建物賃貸借方式は、居住に関する契約であるため、通常の賃貸のように入居時に必要な費用が敷金や礼金のみである場合が多いです。利用権方式に比べると入居時費用の負担が少ないことが多く、初期にまとまったお金が必要ないため入居ハードルが低いと言えます。

また、居住サービスにかかる費用のみが発生するため、居住以外のサービス(サービス付き高齢者向け住宅で義務付けられている安否確認や生活相談は除く)を利用しない場合は、必要最低限の費用負担に抑えることができます。
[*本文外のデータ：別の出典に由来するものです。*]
Gene set: meiotic cell cycle
Species: Danio rerio
Database: FishEnrichr library Phenotype GeneRIF Predicted zscore
Set type: genes predicted for the term from their co-expression with genes already linked to it

Genes (90):
- elavl1a (ELAV like RNA binding protein 1a)
- vgll4l (vestigial like 4 like)
- has2 (hyaluronan synthase 2)
- fzd7b (frizzled class receptor 7b)
- irx7 (iroquois homeobox 7)
- tp53 (tumor protein p53)
- hdac1 (histone deacetylase 1)
- ddx39ab (DExD-box helicase 39Ab)
- chd7 (chromodomain helicase DNA binding protein 7)
- snai1a (snail family zinc finger 1a)
- esco2 (establishment of sister chromatid cohesion N-acetyltransferase 2)
- mapk14a (mitogen-activated protein kinase 14a)
- id1 (inhibitor of DNA binding 1, HLH protein)
- sae1 (SUMO1 activating enzyme subunit 1)
- rac1a (Rac family small GTPase 1a)
- her11 (hairy-related 11)
- fbl (fibrillarin rRNA 2'-O-methyltransferase)
- arf5 (ADP-ribosylation factor 5)
- ptpn11a (protein tyrosine phosphatase non-receptor type 11a)
- mych (myelocytomatosis oncogene homolog)
- desi2 (desumoylating isopeptidase 2)
- sox3 (SRY-box transcription factor 3)
- tbx16 (T-box transcription factor 16)
- her5 (hairy-related 5)
- hcfc1a (host cell factor C1a)
- cdc6 (cell division cycle 6 homolog (S. cerevisiae))
- elavl2 (ELAV like RNA binding protein 2)
- pnn (pinin, desmosome associated protein)
- etv5b (ETS variant transcription factor 5b)
- rrm2 (ribonucleotide reductase M2 polypeptide)
- aurkb (aurora kinase B)
- dkc1 (dyskerin pseudouridine synthase 1)
- vrtn (vertebrae development associated)
- sall4 (spalt-like transcription factor 4)
- sfrp1a (secreted frizzled-related protein 1a)
- prmt6 (protein arginine methyltransferase 6)
- apela (apelin receptor early endogenous ligand)
- med10 (mediator complex subunit 10)
- nipblb (NIPBL cohesin loading factor b)
- gdf3 (growth differentiation factor 3)
- dvl2 (dishevelled segment polarity protein 2)
- ssrp1a (structure specific recognition protein 1a)
- kif7 (kinesin family member 7)
- unga (uracil DNA glycosylase a)
- etv4 (ETS variant transcription factor 4)
- aurka (aurora kinase A)
- cfdp1 (chromatin remodeling protein CFDP1)
- pbx4 (pre-B-cell leukemia transcription factor 4)
- stm (starmaker)
- asb11 (ankyrin repeat and SOCS box containing 11)
- eve1 (even-skipped-like1)
- snu13b (SNU13 homolog, small nuclear ribonucleoprotein b (U4/U6.U5))
- prrc1 (proline-rich coiled-coil 1)
- ctcf (CCCTC-binding factor (zinc finger protein))
- pou5f3 (POU domain, class 5, transcription factor 3)
- cdc25b (cell division cycle 25B)
- bmp15 (bone morphogenetic protein 15)
- cdt1 (chromatin licensing and DNA replication factor 1)
- foxi1 (forkhead box i1)
- ruvbl1 (RuvB-like AAA ATPase 1)
- sass6 (SAS-6 centriolar assembly protein)
- atp2b1a (ATPase plasma membrane Ca2+ transporting 1a)
- med27 (mediator complex subunit 27)
- zic2b (zic family member 2 (odd-paired homolog, Drosophila) b)
- prdm14 (PR domain containing 14)
- smarca4a (SWI/SNF related BAF chromatin remodeling complex subunit ATPase 4a)
- tdgf1 (teratocarcinoma-derived growth factor 1)
- pnrc2 (proline-rich nuclear receptor coactivator 2)
- sp1 (sp1 transcription factor)
- snw1 (SNW domain containing 1)
- ncaph (non-SMC condensin I complex, subunit H)
- nanog (nanog homeobox)
- akap12b (A-kinase anchoring protein 12b)
- cnot8 (CCR4-NOT transcription complex, subunit 8)
- tbp (TATA box binding protein)
- ttk (ttk protein kinase)
- ror2 (receptor tyrosine kinase-like orphan receptor 2)
- bmp2b (bone morphogenetic protein 2b)
- sox11b (SRY-box transcription factor 11b)
- dtl (denticleless E3 ubiquitin protein ligase adapter)
- smad5 (SMAD family member 5)
- racgap1 (Rac GTPase activating protein 1)
- brd2a (bromodomain containing 2a)
- bmp7a (bone morphogenetic protein 7a)
- uhrf1 (ubiquitin-like with PHD and ring finger domains 1)
- cxcr4a (C-X-C motif chemokine receptor 4a)
- vox (ventral homeobox)
- slc43a1a (solute carrier family 43 member 1a)
- ryk (receptor like tyrosine kinase)
- her7 (hairy and enhancer of split related-7)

また、借地借家法に基づき、借地権を親族に相続できます。夫婦どちらかの名義で施設に入居しており、名義人が亡くなってしまった場合でも、配偶者に借地権を相続できるため、突然住む家を失う心配がありません。


建物賃貸借方式のデメリット

建物賃貸借方式のデメリットは以下のとおりです。

  • 有料老人ホームでは利用できないことが多い

  • 介護や生活支援サービスを受ける場合は別途契約・費用が必要

  • 更新手続きや更新手数料の支払いが必要になる場合がある

多くの有料老人ホームが利用権方式を採用しているため、建物賃貸借方式を希望する場合は、施設を選ぶ段階で契約方式を確認しましょう。

また、居住サービスについてのみの契約になるため、介護サービスや生活支援サービスを利用する場合は、別途契約が必要です。その分の費用も必要になるため、利用権方式に比べて割高になる可能性もあります。

さらに、通常の賃貸契約と同様に、終身契約ではないため、定期的に更新手続きや手数料の支払いが必要になる場合があります。

まとめ

今回は、老人ホームにおける契約方式の1つである、建物賃貸借方式について、特徴やメリット・デメリット、さらに利用権方式や終身建物賃貸借方式との違いも解説しました。建物賃貸借方式は、多くのサービス付き高齢者向け住宅で採用されている契約方式です。借地借家法で整備されており、居住部分についてのみの契約であり、居住権の相続が可能です。有料老人ホームではあまり採用されてない契約方式ですが、ポイントを理解しておきましょう。この記事を参考に、各契約方式について理解を深めていただければ幸いです。